STDA007 July   2025 ISOS141-SEP , TMS570LC4357-SEP , TPS7H2140-SEP

 

  1.   1
  2.   Abstract
  3.   Trademarks
  4. 1Introduction: TI Space-Grade Product Portfolio
  5. 2Fault Monitoring: Measuring What Matters
    1. 2.1 Current Monitoring
    2. 2.2 Voltage Comparison and Threshold Detection
    3. 2.3 Temperature Sensing
  6. 3Precision Data Acquisition
  7. 4Decision-Making: From Simple Logic to Intelligent Control
    1. 4.1 Logic-Based Decision Paths
    2. 4.2 MCU-Based Control
  8. 5Isolation and Containment: Preventing Fault Propagation
  9. 6Ensuring Power Availability With Smart Redundancy
    1. 6.1 Diode-Based Redundancy
  10. 7Summary
  11. 8Reference

Abstract

In space, maintenance and repair are not an option. Once deployed, satellite systems must operate reliably throughout their intended mission duration without physical intervention. This makes the use of fault detection, isolation, and recovery (FDIR) strategies a fundamental design requirement for all satellite subsystems. [1]

FDIR enables a system to detect abnormal behavior, isolate faulty components, and initiate recovery actions—ideally without compromising mission goals. However, implementing FDIR is far from trivial. It often results in increased cost, higher component count, expanded board area, and longer development time. Each additional component that is introduced to improve reliability also contributes its own failure probability, negatively impacting the system’s overall mean time to failure (MTTF).

Improving reliability by adding complexity requires a carefully balanced design approach.
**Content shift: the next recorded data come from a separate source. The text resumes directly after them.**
39486.0 (lanl/friendlyNets): glycine biosynthesis II
Organism: Dorea formicigenerans
3 reactions.
The model file names no subsystems; reactions are grouped by the subsystem or pathway that their identifiers have in BiGG, VMH, KEGG or MetaCyc.

- DIHYDROLIPOYL-GCVH + NAD -> PROTEIN-LIPOYLLYSINE + NADH + H+ in the cytosol. RXN-8629 (EC 1.8.1.4), no gene assigned.
- Glycine + H+ + PROTEIN-LIPOYLLYSINE -> CO2 + AMINOMETHYLDIHYDROLIPOYL-GCVH in the cytosol. glycine:H-protein-lipoyllysine oxidoreductase (decarboxylating, acceptor-amino-methylating) (EC 1.4.4.2), no gene assigned.
- AMINOMETHYLDIHYDROLIPOYL-GCVH + Tetrahydrofolate -> NH3 + 5-10-Methylenetetrahydrofolate + DIHYDROLIPOYL-GCVH in the cytosol. [protein]-8-S-aminomethyldihydrolipoyllysine:tetrahydrofolate aminomethyltransferase (ammonia-forming) (EC 2.1.2.10), no gene assigned.
Diacylglycerol O-acyltransferase 1 (gene DGAT1, UniProt O75907, HMDBP00243, locus 8q24.3); also called ACAT-related gene product 1, Diglyceride acyltransferase, Acyl-CoA retinol O-fatty-acyltransferase, ARAT, Retinol O-fatty-acyltransferase (part 89 of 114)

Organism: Homo sapiens

Associated metabolites
Serine biosynthesis, glycerate-3P => serine (module M00020, complete in this genome):
Step 1: 3-Phospho-D-glycerate => 3-Phosphonooxypyruvate. 3-Phospho-D-glycerate + NAD+ <=> 3-Phosphonooxypyruvate + NADH + H+ (R01513, EC 1.1.1.95). Catalysed by D-3-phosphoglycerate dehydrogenase / 2-oxoglutarate reductase: V910_100340, V910_200787.
Step 2: 3-Phosphonooxypyruvate => O-Phospho-L-serine. O-Phospho-L-serine + 2-Oxoglutarate <=> 3-Phosphonooxypyruvate + L-Glutamate (R04173, EC 2.6.1.52). Catalysed by phosphoserine aminotransferase: V910_100339.
Step 3: O-Phospho-L-serine => L-Serine. O-Phospho-L-serine + H2O <=> L-Serine + Orthophosphate (R00582, EC 3.1.3.3). Catalysed by phosphoserine phosphatase: V910_100609.

Propanoyl-CoA metabolism, propanoyl-CoA => succinyl-CoA (module M00741, complete in this genome):
Step 1: Propanoyl-CoA => (S)-Methylmalonyl-CoA. ATP + Propanoyl-CoA + HCO3- <=> ADP + Orthophosphate + (S)-Methylmalonyl-CoA (R01859, EC 6.4.1.3). Catalysed by propionyl-CoA carboxylase alpha subunit: V910_100802; propionyl-CoA carboxylase beta subunit: ppcB (V910_100803).
Step 2: (S)-Methylmalonyl-CoA => (R)-Methylmalonyl-CoA. (R)-Methylmalonyl-CoA <=> (S)-Methylmalonyl-CoA (R02765, EC 5.1.99.1). Catalysed by methylmalonyl-CoA/ethylmalonyl-CoA epimerase: V910_101157.
Step 3: (R)-Methylmalonyl-CoA <=> Succinyl-CoA (R00833, EC 5.4.99.2). Catalysed by methylmalonyl-CoA mutase: V910_100801.

Cysteine biosynthesis, serine => cysteine (module M00021, complete in this genome):
Step 1: L-Serine => O-Acetyl-L-serine. L-Serine + Acetyl-CoA <=> O-Acetyl-L-serine + CoA (R00586, EC 2.3.1.30). Catalysed by serine O-acetyltransferase: V910_100732.
Step 2: O-Acetyl-L-serine + Hydrogen sulfide => L-Cysteine. O-Acetyl-L-serine + Hydrogen sulfide <=> L-Cysteine + Acetate (R00897, EC 2.5.1.47). Catalysed by cysteine synthase: cysK (V910_100095), V910_100937, V910_100938.

CAM (Crassulacean acid metabolism), light (module M00169, complete in this genome):
Step 1: (S)-Malate <=> Pyruvate + CO2. (S)-Malate + NADP+ <=> Pyruvate + CO2 + NADPH + H+ (R00216, EC 1.1.1.40). Catalysed by malate dehydrogenase (oxaloacetate-decarboxylating)(NADP+): V910_100973.
Step 2: Pyruvate => Phosphoenolpyruvate. ATP + Pyruvate + Orthophosphate <=> AMP + Phosphoenolpyruvate + Diphosphate (R00206, EC 2.7.9.1). Catalysed by pyruvate, orthophosphate dikinase: V910_101461.

Reductive pentose phosphate cycle (Calvin cycle) (module M00165, partly present):
Step 1: CO2 + D-Ribulose 1,5-bisphosphate => 3-Phospho-D-glycerate. Reaction R00024. No gene of this genome is placed on this step.
Step 2: 3-Phospho-D-glycerate <=> 3-Phospho-D-glyceroyl phosphate. ATP + 3-Phospho-D-glycerate <=> ADP + 3-Phospho-D-glyceroyl phosphate (R01512, EC 2.7.2.3). Catalysed by phosphoglycerate kinase: pgk (V910_100300).
Step 3: 3-Phospho-D-glyceroyl phosphate <=> D-Glyceraldehyde 3-phosphate. D-Glyceraldehyde 3-phosphate + Orthophosphate + NAD+ <=> 3-Phospho-D-glyceroyl phosphate + NADH + H+ (R01061, EC 1.2.1.12). Catalysed by glyceraldehyde 3-phosphate dehydrogenase (phosphorylating): V910_100301.
Step 4: D-Glyceraldehyde 3-phosphate <=> Glycerone phosphate (R01015, EC 5.3.1.1). Catalysed by triosephosphate isomerase (TIM): V910_100850.
Step 5: D-Glyceraldehyde 3-phosphate + Glycerone phosphate <=> D-Fructose 1,6-bisphosphate. D-Fructose 1,6-bisphosphate <=> Glycerone phosphate + D-Glyceraldehyde 3-phosphate (R01068, EC 4.1.2.13). Catalysed by fructose-bisphosphate aldolase, class II: V910_200421.
Step 6: D-Fructose 1,6-bisphosphate => D-Fructose 6-phosphate. D-Fructose 1,6-bisphosphate + H2O <=> D-Fructose 6-phosphate + Orthophosphate (R00762, EC 3.1.3.11). Catalysed by fructose-1,6-bisphosphatase I: V910_200420; fructose-1,6-bisphosphatase II / sedoheptulose-1,7-bisphosphatase: glpX (V910_100722).
Step 7: D-Fructose 6-phosphate + D-Glyceraldehyde 3-phosphate <=> D-Erythrose 4-phosphate + D-Xylulose 5-phosphate. Reaction R01067 (tkt), as in step 8 of module M00004.
Step 8: D-Erythrose 4-phosphate + Glycerone phosphate => Sedoheptulose 1,7-bisphosphate. Sedoheptulose 1,7-bisphosphate <=> Glycerone phosphate + D-Erythrose 4-phosphate (R01829, EC 4.1.2.13). Catalysed by fructose-bisphosphate aldolase, class II: V910_200421.
Step 9: From the product of step 7: D-Erythrose 4-phosphate + D-Fructose 6-phosphate <=> Sedoheptulose 7-phosphate + D-Glyceraldehyde 3-phosphate. Reaction R08575 (V910_100237), as in step 7 of module M00004.
Step 10: From the product of step 8: Sedoheptulose 1,7-bisphosphate => Sedoheptulose 7-phosphate. Sedoheptulose 1,7-bisphosphate + H2O <=> Sedoheptulose 7-phosphate + Orthophosphate (R01845, EC 3.1.3.11, 3.1.3.37). Catalysed by fructose-1,6-bisphosphatase II / sedoheptulose-1,7-bisphosphatase: glpX.
Step 11: Sedoheptulose 7-phosphate + D-Glyceraldehyde 3-phosphate <=> D-Ribose 5-phosphate + D-Xylulose 5-phosphate. Reaction R01641 (tkt), as in step 6 of module M00004.
Step 12: D-Ribose 5-phosphate <=> D-Ribulose 5-phosphate. Reaction R01056 (V910_100981), as in step 5 of module M00004.
Step 13: From the product of step 11: D-Xylulose 5-phosphate <=> D-Ribulose 5-phosphate. Reaction R01529 (V910_101129), as in step 4 of module M00004.
Step 14: D-Ribulose 5-phosphate => D-Ribulose 1,5-bisphosphate. Reaction R01523. No gene of this genome is placed on this step.

Glycolysis (Embden-Meyerhof pathway), glucose => pyruvate (module M00001, partly present):
Step 1: alpha-D-Glucose => alpha-D-Glucose 6-phosphate. ATP + alpha-D-Glucose <=> ADP + alpha-D-Glucose 6-phosphate (R01786, EC 2.7.1.2). Catalysed by glucokinase: glk (V910_200245).
Step 2: alpha-D-Glucose 6-phosphate <=> D-Fructose 6-phosphate. Reaction R13199 (V910_101659), as in step 9 of module M00004.
Step 3: D-Fructose 6-phosphate => D-Fructose 1,6-bisphosphate. Reaction R00756 or R05805. No gene of this genome is placed on this step.
Step 4: D-Fructose 1,6-bisphosphate <=> Glycerone phosphate + D-Glyceraldehyde 3-phosphate. Reaction R01068 (V910_200421), as in step 5 of module M00165.
Step 5: Glycerone phosphate <=> D-Glyceraldehyde 3-phosphate. Reaction R01015 (V910_100850), as in step 4 of module M00165.
Step 6: D-Glyceraldehyde 3-phosphate <=> 3-Phospho-D-glyceroyl phosphate. Reaction R01061 (V910_100301), as in step 3 of module M00165.
Step 7: 3-Phospho-D-glyceroyl phosphate <=> 3-Phospho-D-glycerate. Reaction R01512 (pgk), as in step 2 of module M00165.
Step 8: 3-Phospho-D-glycerate <=> 2-Phospho-D-glycerate. 2-Phospho-D-glycerate <=> 3-Phospho-D-glycerate (R01518, EC 5.4.2.11). Catalysed by 2,3-bisphosphoglycerate-dependent phosphoglycerate mutase: V910_200242.
Step 9: 2-Phospho-D-glycerate <=> Phosphoenolpyruvate. 2-Phospho-D-glycerate <=> Phosphoenolpyruvate + H2O (R00658, EC 4.2.1.11). Catalysed by enolase 1/2/3: V910_100855.
Step 10: Phosphoenolpyruvate => Pyruvate. Reaction R00200. No gene of this genome is placed on this step.
cysteinebiosynthesisI in an organism or community that the file does not name
Subsystem of Core_model_1_0_0_alpha (Subasree514/Flux_Simulations), a genome-scale metabolic model of an organism or community that the file does not name. It holds 4 reactions.

- L-Serine + ACETYL-COA -> O-Acetyl-L-serine + CO-A in the cytoplasm. SERINE-O-ACETTRAN-RXN:Serine O-acetyltransferase (EC 2.3.1.30), no gene assigned.
- O-Acetyl-L-serine + H2S -> Acetate + L-Cysteine + H+ in the cytoplasm. ACSERLY-RXN:Cysteine synthase (EC 2.5.1.47), no gene assigned.
- ACETYL-COA + L-Serine -> CO-A + O-Acetyl-L-serine in the plastid. SERINE-O-ACETTRAN-RXN:Serine O-acetyltransferase (EC 2.3.1.30), no gene assigned.
- O-Acetyl-L-serine + H2S -> L-Cysteine + Acetate + H+ in the plastid. ACSERLY-RXN:Cysteine synthase (EC 2.5.1.47), no gene assigned.
One subsystem of Lactobacillus reuteri strain 601g (Tjmoutinho/Lactobacillus), a genome-scale metabolic model of Limosilactobacillus reuteri: 18 reactions and 13 genes.
The model file names no subsystems; reactions are grouped by the subsystem or pathway that their identifiers have in BiGG, VMH, KEGG or MetaCyc.

1. ATP:L-glutamate 5-phosphotransferase, EC 2.7.2.11
   ATP + L-Glutamate <=> ADP + L-Glutamyl 5-phosphate  (cytosol)
   Genes: 1598_._320_._peg_._718

2. L-glutamate-5-semialdehyde:NADP+ 5-oxidoreductase (phosphorylating), EC 1.2.1.41
   NADPH + H+ + L-Glutamyl 5-phosphate => NADP + Phosphate + L-Glutamate5-semialdehyde  (cytosol)
   Genes: 1598_._320_._peg_._717

3. L-glutamate 5-semialdehyde dehydratase (spontaneous)
   L-Glutamate5-semialdehyde => H2O + H+ + 1-Pyrroline-5-carboxylate  (cytosol)

4. L-Proline:NADP+ 5-oxidoreductase, EC 1.5.1.2
   NADP + L-Proline <=> NADPH + 2 H+ + 1-Pyrroline-5-carboxylate  (cytosol)
   Genes: 1598_._320_._peg_._2057 or 1598_._320_._peg_._716

5. L-Proline:NAD+ 5-oxidoreductase, EC 1.5.1.2
   NAD + L-Proline <=> NADH + 2 H+ + 1-Pyrroline-5-carboxylate  (cytosol)
   Genes: 1598_._320_._peg_._2057 or 1598_._320_._peg_._716

6. L-Ornithine:2-oxo-acid aminotransferase, EC 2.6.1.13
   L-Glutamate + L-Glutamate5-semialdehyde => 2-Oxoglutarate + Ornithine  (cytosol)

7. L-ornithine carboxy-lyase (putrescine-forming), EC 4.1.1.17
   Ornithine + H+ => CO2 + Putrescine  (cytosol)
   Genes: 1598_._320_._peg_._240

8. N2-Acetyl-L-ornithine amidohydrolase, EC 3.5.1.14, 3.5.1.16
   H2O + N-Acetylornithine <=> Acetate + Ornithine  (cytosol)
   Genes: 1598_._320_._peg_._2150

9. Carbamoyl-phosphate:L-ornithine carbamoyltransferase, EC 2.1.3.3
   Ornithine + Carbamoylphosphate => Phosphate + H+ + Citrulline  (cytosol)
   Genes: 1598_._320_._peg_._2005

10. Creatinine iminohydrolase, EC 3.5.4.1, 3.5.4.21
   H2O + H+ + Creatinine <=> NH3 + N-Methylhydantoin  (cytosol)
   Genes: 1598_._320_._peg_._1556

11. 1-Pyrroline-4-hydroxy-2-carboxylate aminohydrolase (decyclizing), EC 3.5.4.22
   NH3 + 2,5-Dioxopentanoate => H2O + H+ + 1-Pyrroline-4-hydroxy-2-carboxylate  (cytosol)
   Genes: 1598_._320_._peg_._1554

12. gamma-glutamyl-gamma aminobutyric acid dehydrogenase, EC 1.2.1.-
   H2O + NADP + gamma-glutamyl-gamma-butyraldehyde => NADPH + 2 H+ + gamma-Glutamyl-GABA  (cytosol)
   Genes: 1598_._320_._peg_._246

13. L-Arginine iminohydrolase, EC 3.5.3.6
   H2O + L-Arginine => NH3 + Citrulline  (cytosol)
   Genes: 1598_._320_._peg_._879 or 1598_._320_._peg_._879

14. 4-Guanidinobutanamide amidohydrolase, EC 3.5.1.4
   H2O + 4-Guanidinobutanamide => NH3 + 4-Guanidinobutanoate  (cytosol)
   Genes: 1598_._320_._peg_._719

15. 4-Guanidinobutanoate amidinohydrolase, EC 3.5.3.7
   H2O + 4-Guanidinobutanoate <=> Urea + GABA  (cytosol)
   Genes: 1598_._320_._peg_._1979

16. 4-aminobutanal:NAD+ 1-oxidoreductase, EC 1.2.1.-, 1.2.1.19, 1.2.1.3
   H2O + NAD + 4-Aminobutanal => NADH + 2 H+ + GABA  (cytosol)
   Genes: 1598_._320_._peg_._246

17. rxn05126, EC 1.2.1.-
   H2O + NAD + gamma-glutamyl-gamma-butyraldehyde => NADH + 2 H+ + gamma-Glutamyl-GABA  (cytosol)
   Genes: 1598_._320_._peg_._246

18. N2-succinyl-L-arginine iminohydrolase (decarboxylating), EC 2.6.1.69, 3.5.3.23
   2 H2O + 2 H+ + N2-Succinyl-L-arginine => CO2 + 2 NH3 + N2-Succinyl-L-ornithine  (cytosol)
   Genes: 1598_._320_._peg_._879

Subsystem: Arginine and proline metabolism
Retinol metabolism in Mycobacterium bovis BCG str. Korea 1168P
Subsystem of Path2Models BMID000000142369, a genome-scale metabolic model of Mycobacterium bovis BCG str. Korea 1168P. It holds 2 reactions and 3 genes.
The model assigns no subsystems; reactions are grouped by the KEGG pathway of their KEGG reaction. Arrows are two-way because the pipeline did not curate directions.

1. retinol:NAD+ oxidoreductase (MNXR4592_i), EC 1.1.1.1, 1.1.1.105
   H(+) + NADH(2-) + retinal ⇌ all-trans-retinol + NAD(+)  (intracellular)
   Genes: K60_008140 or K60_019490 or K60_032020
   KEGG R02124

2. retinol: NADP+ oxidoreductase (MNXR4593_i), EC 1.1.1.-, 1.1.1.105, 1.1.1.300
   H(+) + retinal + NADPH ⇌ all-trans-retinol + NADP(+)  (intracellular)
   Genes: K60_008140 or K60_019490 or K60_032020
   KEGG R08379
One subsystem of Lactobacillus plantarum EGD-AQ4 (Tjmoutinho/Lactobacillus), a genome-scale metabolic model of Lactiplantibacillus plantarum EGD-AQ4: 4 reactions and 8 genes.
The model file names no subsystems; reactions are grouped by the subsystem or pathway that their identifiers have in BiGG, VMH, KEGG or MetaCyc.

- Sedoheptulose 1,7-bisphosphate ⇌ Glycerone-phosphate + D-Erythrose4-phosphate in the cytosol. Sedoheptulose 1,7-bisphosphate D-glyceraldehyde-3-phosphate-lyase (EC 4.1.2.-, 4.1.2.13), encoded by 1382301_._3_._peg_._2803.
- D-fructose-6-phosphate + Glyceraldehyde3-phosphate ⇌ D-Xylulose5-phosphate + D-Erythrose4-phosphate in the cytosol. D-Fructose 6-phosphate:D-glyceraldehyde-3-phosphate glycolaldehyde transferase (EC 2.2.1.1), encoded by (1382301_._3_._peg_._2364 or 1382301_._3_._peg_._2723) or 1382301_._3_._peg_._1237 or 1382301_._3_._peg_._1238.
- H2O + Sedoheptulose 1,7-bisphosphate → Phosphate + Sedoheptulose7-phosphate in the cytosol. Sedoheptulose 1,7-bisphosphate 1-phosphohydrolase (EC 3.1.3.11, 3.1.3.37), encoded by 1382301_._3_._peg_._2190.
- Phosphate + D-fructose-6-phosphate → H2O + Acetylphosphate + D-Erythrose4-phosphate in the cytosol. D-fructose-6-phosphate D-erythrose-4-phosphate-lyase (adding phosphate; acetyl-phosphate-forming) (EC 4.1.2.22), encoded by 1382301_._3_._peg_._2006 or 1382301_._3_._peg_._2738.

Genes: 1382301_._3_._peg_._2803, 1382301_._3_._peg_._2190, 1382301_._3_._peg_._2006, 1382301_._3_._peg_._2738, 1382301_._3_._peg_._2364, 1382301_._3_._peg_._2723, 1382301_._3_._peg_._1237, 1382301_._3_._peg_._1238

Subsystem: Carbon fixation in photosynthetic organisms
- 2 H2O + Lecithin <-> 2 H+ + Glycerophosphocholine + 2 Carboxylic acid in the cytosol. phosphatidylcholine acylhydrolase (EC 3.1.1.5), encoded by NZ_CP035385_1_1106797_1106177.
- H2O + Lecithin <-> H+ + Carboxylic acid + 2-Lysolecithin in the cytosol. Phosphatidylcholine 2-acylhydrolase (EC 3.1.1.4), encoded by NZ_CP035385_1_196952_197818.
- H2O + Plasmenylethanolamine <-> H+ + Carboxylic acid + 1-Alkenylglycerophosphoethanolamine in the cytosol. Plasmenylethanolamine 2-acylhydrolase (EC 3.1.1.4), encoded by NZ_CP035385_1_196952_197818.
- H2O + 1-Radyl-2-acyl-sn-glycero-3-phosphocholine <-> H+ + Carboxylic acid + 1-Alkyl-sn-glycero-3-phosphocholine in the cytosol. Plasmanylcholine 2-acylhydrolase (EC 3.1.1.4), encoded by NZ_CP035385_1_196952_197818.
- H2O + Plasmenylcholine <-> H+ + Carboxylic acid + 1-Alkenylglycerophosphocholine in the cytosol. Plasmenylcholine 2-acylhydrolase (EC 3.1.1.4), encoded by NZ_CP035385_1_196952_197818.
- H2O + 1-Alkenylglycerophosphocholine -> H+ + Glycerophosphocholine + Alkenate in the cytosol. 1-(1-Alkenyl)-sn-glycero-3-phosphocholine acylhydrolase (EC 3.1.1.5), encoded by NZ_CP035385_1_1106797_1106177.
- H2O + Glycerophosphocholine -> H+ + Choline + Glycerol-3-phosphate in the cytosol. sn-Glycero-3-phosphocholine glycerophosphohydrolase (EC 3.1.4.46), encoded by NZ_CP035385_1_3250512_3249520.
- H2O + 1-dodecanoyl-sn-glycerol 3-phosphate <-> H+ + Glycerol-3-phosphate + ddca in the cytosol. Lysophospholipase L1 (2-acylglycerophosphotidate, n-C12:0) (periplasm) (EC 3.1.1.5), encoded by NZ_CP035385_1_1106797_1106177.
- H2O + 1-tetradecanoyl-sn-glycerol 3-phosphate <-> H+ + Glycerol-3-phosphate + Myristic acid in the cytosol. Lysophospholipase L1 (2-acylglycerophosphotidate, n-C14:0) (periplasm) (EC 3.1.1.5), encoded by NZ_CP035385_1_1106797_1106177.
- H2O + Plasmenylcholine <-> H+ + 1-Alkenylglycerophosphocholine + Alkanate in the cytosol. Plasmenylcholine 2-acylhydrolase (EC 3.1.1.4), encoded by NZ_CP035385_1_196952_197818.
- H2O + Glycerophosphoethanolamine -> H+ + Glycerol-3-phosphate + Aminoethanol in the cytosol. sn-Glycero-3-phosphoethanolamine glycerophosphohydrolase (EC 3.1.4.46), encoded by NZ_CP035385_1_3250512_3249520.
- H2O + 2-Acyl-sn-glycero-3-phosphoethanolamine (n-C18:0) -> H+ + Glycerophosphoethanolamine + ocdca in the cytosol. Lysophospholipase L1 (2-acylglycerophosphoethanolamine, n-C18:0) (periplasm) (EC 3.1.1.5), encoded by NZ_CP035385_1_1106797_1106177.
- H2O + 2-dodecanoyl-sn-glycerol 3-phosphate -> 2 H+ + Glycerol-3-phosphate + ddca in the cytosol. Lysophospholipase L2 (2-acylglycerophosphotidate, n-C12:0) (EC 3.1.1.5), encoded by NZ_CP035385_1_1106797_1106177.
- H2O + 2-tetradecanoyl-sn-glycerol 3-phosphate -> 2 H+ + Glycerol-3-phosphate + Myristic acid in the cytosol. Lysophospholipase L2 (2-acylglycerophosphotidate, n-C14:0) (EC 3.1.1.5), encoded by NZ_CP035385_1_1106797_1106177.
- H2O + 2-tetradec-7-enoyl-sn-glycerol 3-phosphate -> 2 H+ + Glycerol-3-phosphate + tetradecenoate in the cytosol. Lysophospholipase L2 (2-acylglycerophosphotidate, n-C14:1) (EC 3.1.1.5), encoded by NZ_CP035385_1_1106797_1106177.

To meet design goals, effective FDIR must achieve its purpose with minimal design overhead that uses as few additional components with as high reliability as possible. Designers of satellite-based systems can use advanced space-grade semiconductors to enable targeted, efficient FDIR implementations.

This white paper discusses TI’s space product families and explains how they contribute to FDIR design—helping engineers reduce the burden on cost, board space, component count, power consumption, and development effort.